The lordling tore off an embroidered amulet sachet he wore at his waist and hurled it against the nearest wall. “Da-ren! Da-ren! My whole life I’ve had to listen to him. Everything I want, he stands in my way.”

Ying-ying took an involuntary step back. An old man came running—one of Da-ren’s advisers. “Young Master, here you are. I’ve been looking for you everywhere. Please come back. Otherwise what will I say when Da-ren asks where you are?”

Shao-ye’s face contorted in rage. “If he asks, tell him I’m in the shithouse. Or am I not even allowed that anymore?”

The old man did not even blanch. Presumably it was not the first time he had heard such language from Shao-ye. Shao-ye hurled another string of abuses, but in the end left with the older man: It would not be wise for him to further antagonize Da-ren.

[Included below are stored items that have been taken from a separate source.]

One subsystem of AGORA2 Clostridium bolteae 90A5, a genome-scale metabolic model of Clostridium bolteae 90A5, version 2.01: 10 reactions and 20 genes.

1. Acetyl-CoA:acetoacetyl-CoA transferase, reversible, EC 2.8.3.8
   Acetoacetyl-CoA + Acetate <=> Acetoacetate + Acetyl-CoA  (cytosol)
   Genes: HMPREF1095_RS04600 and (HMPREF1095_RS04600 or HMPREF1095_RS00875 or HMPREF1095_RS04780)

2. acetoin dehydrogenase complex, EC 2.3.1.190
   (R)-Acetoin + CoA + NAD+ <=> Acetaldehyde + Acetyl-CoA + H+ + NADH  (cytosol)
   Genes: HMPREF1095_RS16690 and HMPREF1095_RS16695 and HMPREF1095_RS01220 and HMPREF1095_RS16685

3. Acetyl-CoA:butyrate-CoA transferase, reversible, EC 2.8.3.8
   Acetate + Butanoyl-CoA <=> Acetyl-CoA + Butyrate  (cytosol)
   Genes: HMPREF1095_RS04600 and (HMPREF1095_RS04600 or HMPREF1095_RS00875 or HMPREF1095_RS04780)

4. Butyrate kinase, reversible, EC 2.7.2.7
   ATP + Butyrate <=> ADP + Butanoyl phosphate  (cytosol)
   Genes: WP_002564962.1 or WP_002567897.1 or HMPREF1095_RS16165 or HMPREF1095_RS05965 or WP_002568635.1 or HMPREF1095_RS02325

5. Phosphate butyryltransferase (EC 2.3.1.19)
   Butanoyl-CoA + phosphate <=> Butanoyl phosphate + CoA  (cytosol)
   Genes: HMPREF1095_RS05970 or HMPREF1095_RS16155

6. R R butanediol dehydrogenase, EC 1.1.1.4
   R R 2 3 Butanediol + NAD+ <=> (R)-Acetoin + H+ + NADH  (cytosol)
   Genes: HMPREF1095_RS12170

7. malate decarboxylating oxidoreductase (decarboxylating), EC 1.1.1.83
   D-Malate + NAD+ => CO2 + NADH + Pyruvate  (cytosol)
   Genes: HMPREF1095_RS06540 and HMPREF1095_RS06540

8. acetoacetyl-CoA reductase reversible
   Acetoacetyl-CoA + H+ + NADPH => (S)-3-hydroxybutanoyl-CoA(4-) + NADP+  (cytosol)
   Genes: (HMPREF1095_RS22405 or HMPREF1095_RS01530) or (HMPREF1095_RS01530 or HMPREF1095_RS22405)

9. (S)-3-Hydroxybutanoyl-coa[c] 3-epimerase, EC 5.1.2.3
   (S)-3-hydroxybutanoyl-CoA(4-) <=> (R)-3-hydroxybutanoyl-CoA(4-)  (cytosol)
   Genes: WP_002565814.1 or WP_002565814.1

10. (S,S)-Butane-2,3-diol:NAD+ oxidoreductase, EC 1.1.1.76
   (S,S)-2,3-Butanediol + NAD+ <=> (S)-Acetoin + H+ + NADH  (cytosol)
   Genes: HMPREF1095_RS12170

Genes: WP_002565814.1, HMPREF1095_RS04600, HMPREF1095_RS00875, HMPREF1095_RS04780, HMPREF1095_RS16690, HMPREF1095_RS16695, HMPREF1095_RS01220, HMPREF1095_RS16685, HMPREF1095_RS12170, WP_002564962.1, WP_002567897.1, HMPREF1095_RS16165, HMPREF1095_RS05965, WP_002568635.1, HMPREF1095_RS02325, HMPREF1095_RS06540, HMPREF1095_RS05970, HMPREF1095_RS16155, HMPREF1095_RS22405, HMPREF1095_RS01530

Subsystem: Butanoate metabolism
- H+ + Malonyl-acyl-carrierprotein- + Acetyl-ACP → CO2 + Acetoacetyl-ACP + ACP in the cytosol. Acyl-[acyl-carrier-protein]:malonyl-[acyl-carrier-protein] C-acyltransferase (decarboxylating) (EC 2.3.1.179, 2.3.1.41), encoded by NZ_AP017305_1_3548703_3549665 or NZ_AP017305_1_521563_522789.

Genes: NZ_AP017305_1_5526272_5525502, NZ_AP017305_1_1519689_1518958, NZ_AP017305_1_3548703_3549665, NZ_AP017305_1_521563_522789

Ying-ying exhaled. She hoped Shao-ye would get caught being absent. And then Da-ren would be in no mood to listen to him ask for Ying-ying.

On the other hand, he could point out that Ying-ying had become a dire distraction for him, and that actually having her in his bedroom would be the best way to help him concentrate on more important matters.

She pressed her fingers into her temples. No wonder grown-ups had headaches. Life itself was beginning to seem one unending headache.

Amah was standing outside the gate of their courtyard, waiting for her. She took one look at Ying-ying and sighed softly. “Come in fast. Your lunch is getting cold.”

Only after Ying-ying began eating did she ask, “Young Master’s minions got hold of you today?”